Conversations ping-ponged as we moved through the city. I learned how Ariel and Harrison met, and chatted with Zhi Keng, my friend and coworker at the time, and Charles, a doctoral student in Germany with a background in urban planning and geoinformatics. Somehow, we ended up deep in conversation about Mayor Bill de Blasio’s 2018 plan to improve diversity at New York City’s specialized high schools — expanding the Discovery Program and phasing out the SHSAT as the sole admissions criterion. We discussed how some Asian American parent groups were against the bill, worrying that their kids who had historically gained access to these elite schools through the SHSAT would lose access to an opportunity they had long relied on. One person was strongly in support of the bill, while another chimed in with empathy for the parents, acknowledging how, after spending so much money and energy on test prep, it could feel like all that effort was being thrown away.

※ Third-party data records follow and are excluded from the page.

Organism: Rattus norvegicus
EC: 5.1.3.1
Copies in the complex: 2

Reactions catalysed:
D-Ribulose 5-phosphate => Xylulose 5-phosphate

Enzyme or complex: Ribulose-phosphate 3-epimerase (Rpe, UniProt A0A0G2JW38)
One subsystem of AGORA2 Frisingicoccus caecimuris DSM 28559, a genome-scale metabolic model of Frisingicoccus caecimuris DSM 28559, version 2.01: 10 reactions and 11 genes.

reaction | equation | compartment | EC | gene rule | PMID
ATP phosphoribosyltransferase | ATP + 5-Phospho-alpha-D-ribose 1-diphosphate => Diphosphate + 1-(5-Phosphoribosyl)-ATP | cytosol | 2.4.2.17 | Frisingicoccus_caecimuris_DSM_28559__.RAST.CDS.95 or (unknown gene and Frisingicoccus_caecimuris_DSM_28559__.RAST.CDS.96) | -
phosphoribosyl-ATP pyrophosphatase | H2O + 1-(5-Phosphoribosyl)-ATP => H+ + Diphosphate + 1-(5-Phosphoribosyl)-AMP | cytosol | 3.6.1.31 | Frisingicoccus_caecimuris_DSM_28559__.RAST.CDS.91 and Frisingicoccus_caecimuris_DSM_28559__.RAST.CDS.91 | -
phosphoribosyl-AMP cyclohydrolase | H2O + 1-(5-Phosphoribosyl)-AMP => 1-(5-Phosphoribosyl)-5-[(5-phosphoribosylamino)methylideneamino]imidazole-4-carboxamide | cytosol | 3.5.4.19 | Frisingicoccus_caecimuris_DSM_28559__.RAST.CDS.91 and Frisingicoccus_caecimuris_DSM_28559__.RAST.CDS.91 | -
1-(5-phosphoribosyl)-5-[(5-phosphoribosylamino)methylideneamino)imidazole-4-carboxamide isomerase | 1-(5-Phosphoribosyl)-5-[(5-phosphoribosylamino)methylideneamino]imidazole-4-carboxamide <=> 5-[(5-phospho-1-deoxyribulos-1-ylamino)methylideneamino]-1-(5-phosphoribosyl)imidazole-4-carboxamide | cytosol | 5.3.1.16 | Frisingicoccus_caecimuris_DSM_28559__.RAST.CDS.91 or Frisingicoccus_caecimuris_DSM_28559__.RAST.CDS.997 or Frisingicoccus_caecimuris_DSM_28559__.RAST.CDS.92 | -
Imidazole-glycerol-3-phosphate synthase | L-glutamine + 5-[(5-phospho-1-deoxyribulos-1-ylamino)methylideneamino]-1-(5-phosphoribosyl)imidazole-4-carboxamide => 5-Amino-1-(5-Phospho-D-ribosyl)imidazole-4-carboxamide + D-erythro-1-(Imidazol-4-yl)glycerol 3-phosphate + L-glutamate + H+ | cytosol | 2.4.2.- | Frisingicoccus_caecimuris_DSM_28559__.RAST.CDS.2511 and Frisingicoccus_caecimuris_DSM_28559__.RAST.CDS.2510 | -
imidazoleglycerol-phosphate dehydratase | D-erythro-1-(Imidazol-4-yl)glycerol 3-phosphate => H2O + 3-(Imidazol-4-yl)-2-oxopropyl phosphate | cytosol | 4.2.1.19 | Frisingicoccus_caecimuris_DSM_28559__.RAST.CDS.93 | -
Histidinol-phosphate aminotransferase (EC 2.6.1.9) | 2-Oxoglutarate + L-Histidinol phosphate <=> L-glutamate + 3-(Imidazol-4-yl)-2-oxopropyl phosphate | cytosol | 2.6.1.9 | Frisingicoccus_caecimuris_DSM_28559__.RAST.CDS.2143 and unknown gene | -
histidinol-phosphatase | H2O + L-Histidinol phosphate => L-Histidinol + phosphate | cytosol | 3.1.3.15 | Frisingicoccus_caecimuris_DSM_28559__.RAST.CDS.135 | -
L-histidinol:NAD+ oxidoreductase | L-Histidinol + NAD+ <=> H+ + L-Histidinal + NADH | cytosol | - | Frisingicoccus_caecimuris_DSM_28559__.RAST.CDS.94 | -
L-histidinal:NAD+ oxidoreductase | H2O + L-Histidinal + NAD+ => 2 H+ + L-histidine + NADH | cytosol | - | Frisingicoccus_caecimuris_DSM_28559__.RAST.CDS.94 | -

Subsystem: Histidine metabolism
Organism: Durio zibethinus
Source: MapMan bin assignment (PLAZA 5.0)

Component LFR (2):
Duzib052G1036, Duzib151G0571

Component G2481-1 (2):
Duzib205G1689 Duzib068G0714

Component DSSP-related (6):
Duzib068G1120, Duzib084G0585, Duzib147G1389, Duzib187G1380, Duzib205G0371, Duzib264G0454

Component LUH (8):
Duzib268G1331, Duzib168G0754, Duzib138G1320, Duzib133G0531, Duzib151G0556, Duzib168G2271, Duzib192G0624, Duzib150G1049

MapMan bin: Chromatin organisation > nucleosome remodeling > SWI/SNF chromatin remodeling complexes > plant-specific components
Identifier: 12.4.1.3
Parent terms: is a Chromatin organisation > nucleosome remodeling > SWI/SNF chromatin remodeling complexes
Child terms with annotated genes: Chromatin organisation > nucleosome remodeling > SWI/SNF chromatin remodeling complexes > plant-specific components > component LFR (2); Chromatin organisation > nucleosome remodeling > SWI/SNF chromatin remodeling complexes > plant-specific components > component G2481-1 (2); Chromatin organisation > nucleosome remodeling > SWI/SNF chromatin remodeling complexes > plant-specific components > component DSSP-related (6); Chromatin organisation > nucleosome remodeling > SWI/SNF chromatin remodeling complexes > plant-specific components > component LUH (8)
MapMan bin: Nucleotide metabolism > purines > ribonucleotide (RN) anabolism
Species: Secale cereale
Database: MapMan bin assignment (PLAZA 5.0)
Identifier: 6.1.1
Parent terms: is a Nucleotide metabolism > purines
Child terms with annotated genes: Nucleotide metabolism > purines > ribonucleotide (RN) anabolism > phosphoribosyldiphosphate 5-amidotransferase (2); Nucleotide metabolism > purines > ribonucleotide (RN) anabolism > adenylosuccinate synthase (2); Nucleotide metabolism > purines > ribonucleotide (RN) anabolism > glycinamide RN synthetase (GARS) (1); Nucleotide metabolism > purines > ribonucleotide (RN) anabolism > glycinamide RN transformylase (1); Nucleotide metabolism > purines > ribonucleotide (RN) anabolism > formylglycinamidine RN synthase (3); Nucleotide metabolism > purines > ribonucleotide (RN) anabolism > aminoimidazole RN synthase (4); Nucleotide metabolism > purines > ribonucleotide (RN) anabolism > aminoimidazole RN carboxylase (2); Nucleotide metabolism > purines > ribonucleotide (RN) anabolism > N-succinyl 5-aminoimidazole-4-carboxamide RN synthase (3); Nucleotide metabolism > purines > ribonucleotide (RN) anabolism > bifunctional 5-aminoimidazole-4-carboxamide RN transformylase and IMP cyclohydrolase (2)

Nucleotide metabolism > purines > ribonucleotide (RN) anabolism > phosphoribosyldiphosphate 5-amidotransferase (2):
- GWHGASIY016858
- GWHGASIY020382

Nucleotide metabolism > purines > ribonucleotide (RN) anabolism > adenylosuccinate synthase (2):
- GWHGASIY018212
- GWHGASIY037703

Nucleotide metabolism > purines > ribonucleotide (RN) anabolism > glycinamide RN synthetase (GARS) (1):
GWHGASIY037406

Nucleotide metabolism > purines > ribonucleotide (RN) anabolism > glycinamide RN transformylase (1):
- GWHGASIY034367

Nucleotide metabolism > purines > ribonucleotide (RN) anabolism > formylglycinamidine RN synthase (3):
GWHGASIY002099, GWHGASIY002097, GWHGASIY004550

Nucleotide metabolism > purines > ribonucleotide (RN) anabolism > aminoimidazole RN synthase (4):
- GWHGASIY024615
- GWHGASIY032681
- GWHGASIY037302
- GWHGASIY037311

Nucleotide metabolism > purines > ribonucleotide (RN) anabolism > aminoimidazole RN carboxylase (2):
- GWHGASIY014349
- GWHGASIY014344

Nucleotide metabolism > purines > ribonucleotide (RN) anabolism > N-succinyl 5-aminoimidazole-4-carboxamide RN synthase (3):
GWHGASIY026497, GWHGASIY026505, GWHGASIY026648

Nucleotide metabolism > purines > ribonucleotide (RN) anabolism > bifunctional 5-aminoimidazole-4-carboxamide RN transformylase and IMP cyclohydrolase (2):
GWHGASIY003772, GWHGASIY017522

I am not new to the pressure of using individual education as a socioeconomic ladder up, as an Asian American or an American in general, but my stance is that our liberation is bound together. If my liberation comes at the expense of yours, it is not liberation. It was a powerful conversation on racism among marginalized groups, and how some communities — including my own — can be positioned as a wedge against Black and Brown students’ access to education. It was a real conversation: open, respectful, and willing to peel back the layers of what shapes our communities. These are the kinds of magical moments that make State of the Map US my favorite conference. 

For the three years I’ve gone, I’ve seen more diverse voices represented. The openness, the willingness to listen, to go deep, to think collectively — those traits have stayed true across everyone I’ve met. State of the Map US has these sweet, easy-to-miss, kind of interpersonal moments. And they always stand out to me. We’re doing so much more than just mapping.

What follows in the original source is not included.